Prognostic Modeling of Parkinson's Disease Progression Using Early Longitudinal Patterns of Change.

Mov Disord

Department of Biostatistics and Bioinformatics, Duke University, Durham, North Carolina, USA.

Published: December 2021

AI Article Synopsis

  • - The study aims to create a predictive model to track the progression of Parkinson's disease (PD) from early stages (Hoehn and Yahr stage 1 or 2) to a more advanced stage (3), using easily measurable clinical data over time.
  • - By leveraging methods like joint modeling and multivariate functional principal component analysis, researchers developed this model using data from the Parkinson's Progression Marker Initiative (PPMI) and validated it with another study (LABS-PD), showing improved predictive accuracy compared to baseline-only models.
  • - The resulting prognostic index categorizes PD patients into low, mid, and high-risk groups for progression, facilitating better discussions between clinicians and patients about disease outlook and enabling more personalized treatment strategies based

Article Abstract

Background: Predicting Parkinson's disease (PD) progression may enable better adaptive and targeted treatment planning.

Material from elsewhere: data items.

Cardiolipin Biosynthesis CL(8:0/10:0/i-16:0/i-20:0) (SMP0306718)

Organism: Mus musculus
Category: Metabolite Pathway / Metabolic

Summary:
Cardiolipin (CL) is an important component of the inner mitochondrial membrane where it constitutes about 20% of the total lipid composition. It is essential for the optimal function of numerous enzymes that are involved in mitochondrial energy metabolism (Wikipedia). Cardiolipin biosynthesis occurs mainly in the mitochondria, but there also exists an alternative synthesis route for CDP-diacylglycerol that takes place in the endoplasmic reticulum. This second route may supplement this pathway. All membrane-localized enzymes are coloured dark green in the image. First, dihydroxyacetone phosphate (or glycerone phosphate) from glycolysis is used by the cytosolic enzyme glycerol-3-phosphate dehydrogenase [NAD(+)] to synthesize sn-glycerol 3-phosphate. Second, the mitochondrial outer membrane enzyme glycerol-3-phosphate acyltransferase esterifies an acyl-group to the sn-1 position of sn-glycerol 3-phosphate to form 1-acyl-sn-glycerol 3-phosphate (lysophosphatidic acid or LPA). Third, the enzyme 1-acyl-sn-glycerol-3-phosphate acyltransferase converts LPA into phosphatidic acid (PA or 1,2-diacyl-sn-glycerol 3-phosphate) by esterifying an acyl-group to the sn-2 position of the glycerol backbone. PA is then transferred to the inner mitochondrial membrane to continue cardiolipin synthesis. Fourth, magnesium-dependent phosphatidate cytidylyltransferase catalyzes the conversion of PA into CDP-diacylglycerol. Fifth, CDP-diacylglycerol--glycerol-3-phosphate 3-phosphatidyltransferase synthesizes phosphatidylglycerophosphate (PGP). Sixth, phosphatidylglycerophosphatase and protein-tyrosine phosphatase dephosphorylates PGP to form phosphatidylglycerol (PG). Last, cardiolipin synthase catalyzes the synthesis of cardiolipin by transferring a phosphatidyl group from a second CDP-diacylglycerol to PG. It requires a divalent metal cation cofactor.

Proteins:
Glycerol-3-phosphate dehydrogenase [NAD(+)], cytoplasmic (Gpd1, P13707); Glycerol-3-phosphate dehydrogenase [NAD(+)], cytoplasmic (Gpd1, Q5DTS5); 1-Acyl-sn-glycerol-3-phosphate acyltransferase epsilon (Agpat5, Q9D1E8); 1-acyl-sn-glycerol-3-phosphate acyltransferase epsilon (Agpat5, Q8CGN6); Phosphatidate cytidylyltransferase 2 (Cds2, Q99L43); Phosphatidate cytidylyltransferase 2 (Cds2, Q6NSU1); CDP-diacylglycerol--glycerol-3-phosphate 3-phosphatidyltransferase, mitochondrial (Pgs1, Q8BHF7); CDP-diacylglycerol--glycerol-3-phosphate 3-phosphatidyltransferase, mitochondrial (Pgs1, Q8R4R7); Phosphatidylglycerophosphatase and protein-tyrosine phosphatase 1 (Ptpmt1, Q66GT5); Phosphatidylglycerophosphatase and protein-tyrosine phosphatase 1 (Ptpmt1, Q9D622); Glycerol-3-phosphate acyltransferase; Cardiolipin synthase

Genes in the diagram:
Gpam, Crls1

Metabolites:
CDP-DG(i-16:0/i-20:0); Coenzyme A; Cytidine monophosphate; Cytidine triphosphate; Decanoyl-CoA; Dihydroxyacetone phosphate; Glycerol 3-phosphate; Hydrogen Ion; LysoPA(8:0/0:0); NAD; NADH; Octanoyl-CoA; PA(8:0/10:0); PG(16:0/16:0); Phosphate; Pyrophosphate; Water

Reactions among these elements:
1. Dihydroxyacetone phosphate + NADH => Glycerol 3-phosphate + NAD; catalyst: Glycerol-3-phosphate dehydrogenase [NAD(+)], cytoplasmic (Gpd1)
2. Octanoyl-CoA + Glycerol 3-phosphate => Coenzyme A + LysoPA(8:0/0:0); catalyst: Glycerol-3-phosphate acyltransferase (Gpam)

References:
PMID 3027100, PMID 3755721, PMID 3015943, PMID 1721057, PMID 16682971, PMID 16141072
* Hydroxyproline <=> L-1-Pyrroline-3-hydroxy-5-carboxylate. Hydroxyproline + NADP+ <=> L-1-Pyrroline-3-hydroxy-5-carboxylate + NADPH + H+ (R03293, EC 1.5.1.2). Catalysed by pyrroline-5-carboxylate reductase: proC.
* alpha-D-Ribose 1-phosphate <=> D-Ribose 5-phosphate (R01057, EC 5.4.2.2, 5.4.2.7). Catalysed by phosphoglucomutase: pgmA, SDSE167_1599; phosphopentomutase: deoB (SDSE167_1246).
* UMP <=> UTP. UTP + H2O <=> UMP + Diphosphate (R00662, EC 3.6.1.-). Catalysed by nucleoside triphosphate pyrophosphatase: SDSE167_0207.
* UMP <=> Uridine. UMP + H2O <=> Uridine + Orthophosphate (R00963, EC 3.1.3.5, 3.1.3.-). Catalysed by 5'-nucleotidase: SDSE167_0892; pyrimidine 5'-nucleotidase: SDSE167_1261.
* UMP <=> Uracil. UMP + Diphosphate <=> Uracil + 5-Phospho-alpha-D-ribose 1-diphosphate (R00966, EC 2.4.2.9). Catalysed by uracil phosphoribosyltransferase: upp (SDSE167_0478); pyrimidine operon attenuation protein / uracil phosphoribosyltransferase: pyrR (SDSE167_0858).
* UMP <=> Uridine. UTP + Uridine <=> UDP + UMP (R00967). Catalysed by uridine kinase: SDSE167_1415, udk.
* UMP <=> Uridine. GTP + Uridine <=> GDP + UMP (R00968, EC 2.7.1.48). Catalysed by uridine kinase: SDSE167_1415, udk.
* UMP <=> Uridine. ITP + Uridine <=> IDP + UMP (R00970). Catalysed by uridine kinase: SDSE167_1415, udk.
* UMP <=> Uridine. dGTP + Uridine <=> dGDP + UMP (R01880). Catalysed by uridine kinase: SDSE167_1415, udk.
* UMP <=> Uridine. dTTP + Uridine <=> dTDP + UMP (R02097). Catalysed by uridine kinase: SDSE167_1415, udk.
* UMP <=> Uridine. dCTP + Uridine <=> dCDP + UMP (R02327). Catalysed by uridine kinase: SDSE167_1415, udk.
* UMP <=> Uridine. dUTP + Uridine <=> dUDP + UMP (R02332). Catalysed by uridine kinase: SDSE167_1415, udk.
* Riboflavin <=> FMN. FMN + H2O <=> Riboflavin + Orthophosphate (R00548, EC 3.1.3.2). Catalysed by acid phosphatase (class B): aphA (SDSE167_1381).
* Thiamin diphosphate <=> Thiamin monophosphate. Thiamin diphosphate + H2O <=> Thiamin monophosphate + Orthophosphate (R00615, EC 3.6.1.-). Catalysed by ribosome biogenesis GTPase / thiamine phosphate phosphatase: SDSE167_2011.
* Thiamin diphosphate <=> Thiamin triphosphate. Thiamin diphosphate + ADP <=> Thiamin triphosphate + AMP (R11319, EC 2.7.4.3). Catalysed by adenylate kinase: adk.
* Inositol 1-phosphate <=> myo-Inositol. Inositol 1-phosphate + H2O <=> myo-Inositol + Orthophosphate (R01185, EC 3.1.3.25). Catalysed by myo-inositol-1(or 4)-monophosphatase: SDSE167_1170.
* Menaquinone <=> Menaquinol. Menaquinone + H+ + NADH <=> Menaquinol + NAD+ (R02964, EC 1.6.5.2). Catalysed by NAD(P)H dehydrogenase (quinone): SDSE167_1636.
* Links Ubiquinol and Ubiquinone. 2 Ubiquinol + Oxygen + 4 H+ <=> 2 Ubiquinone + 2 H2O + 4 H+ (R11325, EC 7.1.1.7). Catalysed by cytochrome bd ubiquinol oxidase subunit I: cydA (SDSE167_0126); cytochrome bd ubiquinol oxidase subunit II: cydB (SDSE167_0127).
* UDP-N-acetylmuramoyl-L-alanyl-gamma-D-glutamyl-meso-2,6-diaminopimelate <=> UDP-N-acetylmuramoyl-L-alanyl-D-glutamyl-6-carboxy-L-lysyl-D-alanyl-D-alanine. ATP + UDP-N-acetylmuramoyl-L-alanyl-gamma-D-glutamyl-meso-2,6-diaminopimelate + D-Alanyl-D-alanine <=> ADP + Orthophosphate + UDP-N-acetylmuramoyl-L-alanyl-D-glutamyl-6-carboxy-L-lysyl-D-alanyl-D-alanine (R04617, EC 6.3.2.10). Catalysed by UDP-N-acetylmuramoyl-tripeptide--D-alanyl-D-alanine ligase: murF (SDSE167_1569).
* UDP-N-acetylmuramoyl-L-alanyl-D-glutamyl-6-carboxy-L-lysyl-D-alanyl-D-alanine <=> Undecaprenyl-diphospho-N-acetylmuramoyl-L-alanyl-D-glutamyl-meso-2,6-diaminopimeloyl-D-alanyl-D-alanine. UDP-N-acetylmuramoyl-L-alanyl-D-glutamyl-6-carboxy-L-lysyl-D-alanyl-D-alanine + di-trans,poly-cis-Undecaprenyl phosphate <=> UMP + Undecaprenyl-diphospho-N-acetylmuramoyl-L-alanyl-D-glutamyl-meso-2,6-diaminopimeloyl-D-alanyl-D-alanine (R05630, EC 2.7.8.13). Catalysed by phospho-N-acetylmuramoyl-pentapeptide-transferase: mraY (SDSE167_1783).
* Undecaprenyl-diphospho-N-acetylmuramoyl-L-alanyl-D-glutamyl-meso-2,6-diaminopimeloyl-D-alanyl-D-alanine <=> Undecaprenyl-diphospho-N-acetylmuramoyl-(N-acetylglucosamine)-L-alanyl-D-glutamyl-meso-2,6-diaminopimeloyl-D-alanyl-D-alanine. Undecaprenyl-diphospho-N-acetylmuramoyl-L-alanyl-D-glutamyl-meso-2,6-diaminopimeloyl-D-alanyl-D-alanine + UDP-N-acetyl-alpha-D-glucosamine <=> Undecaprenyl-diphospho-N-acetylmuramoyl-(N-acetylglucosamine)-L-alanyl-D-glutamyl-meso-2,6-diaminopimeloyl-D-alanyl-D-alanine + UDP (R05032, EC 2.4.1.227). Catalysed by UDP-N-acetylglucosamine--N-acetylmuramyl-(pentapeptide) pyrophosphoryl-undecaprenol N-acetylglucosamine transferase: murG (SDSE167_1623).
* Sucrose <=> D-Glucose + D-Fructose. Sucrose + H2O <=> D-Fructose + D-Glucose (R00801, EC 3.2.1.20, 3.2.1.26). Catalysed by alpha-glucosidase: SDSE167_1958; beta-fructofuranosidase: scrB (SDSE167_1930).
* alpha,alpha'-Trehalose 6-phosphate <=> D-Glucose. H2O + alpha,alpha'-Trehalose 6-phosphate <=> D-Glucose + D-Glucose 6-phosphate (R00837, EC 3.2.1.93). Catalysed by trehalose-6-phosphate hydrolase: dexS (SDSE167_2167).
* (Indol-3-yl)acetamide <=> Indole-3-acetate. (Indol-3-yl)acetamide + H2O <=> Indole-3-acetate + Ammonia (R03096, EC 3.5.1.4). Catalysed by amidase: SDSE167_1235.
* Nicotinate D-ribonucleotide <=> Nicotinate. Nicotinate D-ribonucleotide + Diphosphate + ADP + Orthophosphate <=> Nicotinate + 5-Phospho-alpha-D-ribose 1-diphosphate + ATP + H2O + H+ (R01724, EC 6.3.4.21). Catalysed by nicotinate phosphoribosyltransferase: SDSE167_1775.
* Nicotinate D-ribonucleotide <=> Nicotinate D-ribonucleoside. Nicotinate D-ribonucleotide + H2O <=> Nicotinate D-ribonucleoside + Orthophosphate (R03346, EC 3.1.3.5). Catalysed by 5'-nucleotidase: SDSE167_0892.
* Nicotinate D-ribonucleoside <=> Nicotinate. Nicotinate D-ribonucleoside + Orthophosphate <=> Nicotinate + alpha-D-Ribose 1-phosphate + H+ (R02295, EC 2.4.2.1). Catalysed by purine-nucleoside phosphorylase: punA; purine-nucleoside phosphorylase: deoD.
* NAD+ <=> Nicotinamide. NAD+ + H2O <=> Nicotinamide + ADP-ribose (R00102, EC 3.2.2.5). Catalysed by NAD+ glycohydrolase: nga (SDSE167_2131).
* NAD+ <=> NADP+. ATP + NAD+ <=> ADP + NADP+ (R00104, EC 2.7.1.23). Catalysed by NAD+ kinase: ppnK (SDSE167_0985).
* dGDP <=> dGTP. dGTP + Pyruvate <=> dGDP + Phosphoenolpyruvate (R01858, EC 2.7.1.40). Catalysed by pyruvate kinase: pyk.
* dGDP <=> dGMP. ATP + dGMP <=> ADP + dGDP (R02090, EC 2.7.4.8). Catalysed by guanylate kinase: gmk.
* dCDP <=> dCMP. ATP + dCMP <=> ADP + dCDP (R01665, EC 2.7.4.25). Catalysed by CMP/dCMP kinase: cmk.
* L-Alanine <=> D-Alanine (R00401, EC 5.1.1.1). Catalysed by alanine racemase: alr (SDSE167_1924).
* 2,3-Dihydroxytoluene <=> 2-Hydroxy-6-keto-2,4-heptadienoate. 2,3-Dihydroxytoluene + Oxygen <=> 2-Hydroxy-6-keto-2,4-heptadienoate (R04089, EC 1.13.11.2). Catalysed by catechol 2,3-dioxygenase: SDSE167_2171.
* L-Citrulline <=> L-Arginine. L-Arginine + H2O <=> L-Citrulline + Ammonia (R00552, EC 3.5.3.6). Catalysed by arginine deiminase: arcA (SDSE167_1657).
* 4-Guanidinobutanamide <=> 4-Guanidinobutanoate. 4-Guanidinobutanamide + H2O <=> 4-Guanidinobutanoate + Ammonia (R03180, EC 3.5.1.4). Catalysed by amidase: SDSE167_1235.
* Pyridoxamine phosphate <=> Pyridoxamine. ATP + Pyridoxamine <=> ADP + Pyridoxamine phosphate (R02493, EC 2.7.1.35). Catalysed by pyridoxine kinase: SDSE167_0347, pdxK.
* O-Phospho-L-serine <=> L-Cysteine. O-Phospho-L-serine + Hydrogen sulfide <=> L-Cysteine + Orthophosphate (R07274, EC 2.5.1.47). Catalysed by cysteine synthase: cysM.
* Thymine <=> Thymidine. Thymidine + Orthophosphate <=> Thymine + 2-Deoxy-D-ribose 1-phosphate (R01570, EC 2.4.2.2). Catalysed by pyrimidine-nucleoside phosphorylase: pdp.
* Thymidine <=> dTMP. ATP + Thymidine <=> ADP + dTMP (R01567, EC 2.7.1.21). Catalysed by thymidine kinase: tdk (SDSE167_0998).
* dTTP <=> dTMP. dTTP + H2O <=> dTMP + Diphosphate (R11323, EC 3.6.1.-). Catalysed by nucleoside triphosphate pyrophosphatase: SDSE167_0207.
* Thymidine <=> dTMP. dTMP + H2O <=> Thymidine + Orthophosphate (R01569, EC 3.1.3.5, 3.1.3.-). Catalysed by 5'-nucleotidase: SDSE167_0892; pyrimidine 5'-nucleotidase: SDSE167_1261.

This pathway is Metabolic pathways - Streptococcus dysgalactiae subsp. equisimilis 167.
KEGG pathway sdq01100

Objective: Develop a prognostic model using multiple, easily acquired longitudinal measures to predict temporal clinical progression from Hoehn and Yahr (H&Y) stage 1 or 2 to stage 3 in early PD.

Methods: Predictive longitudinal measures of PD progression were identified by the joint modeling method. Measures were extracted by multivariate functional principal component analysis methods and used as covariates in Cox proportional hazards models. The optimal model was developed from the Parkinson's Progression Marker Initiative (PPMI) data set and confirmed with external validation from the Longitudinal and Biomarker Study in PD (LABS-PD) study.

Results: The proposed prognostic model with longitudinal information of selected clinical measures showed significant advantages in predicting PD temporal progression in comparison to a model with only baseline information (iAUC = 0.812 vs. 0.743). The modeling results allowed the development of a prognostic index for categorizing PD patients into low, mid, and high risk of progression to HY 3 that is offered to facilitate physician-patient discussion on prognosis.

Conclusion: Incorporating longitudinal information of multiple clinical measures significantly enhances predictive performance of prognostic models. Furthermore, the proposed prognostic index enables clinicians to classify patients into different risk groups, which could be adaptively updated as new longitudinal information becomes available. Modeling of this type allows clinicians to utilize observational data sets that inform on disease natural history and specifically, for precision medicine, allows the insertion of a patient's clinical data to calculate prognostic estimates at the individual case level. © 2021 International Parkinson and Movement Disorder Society.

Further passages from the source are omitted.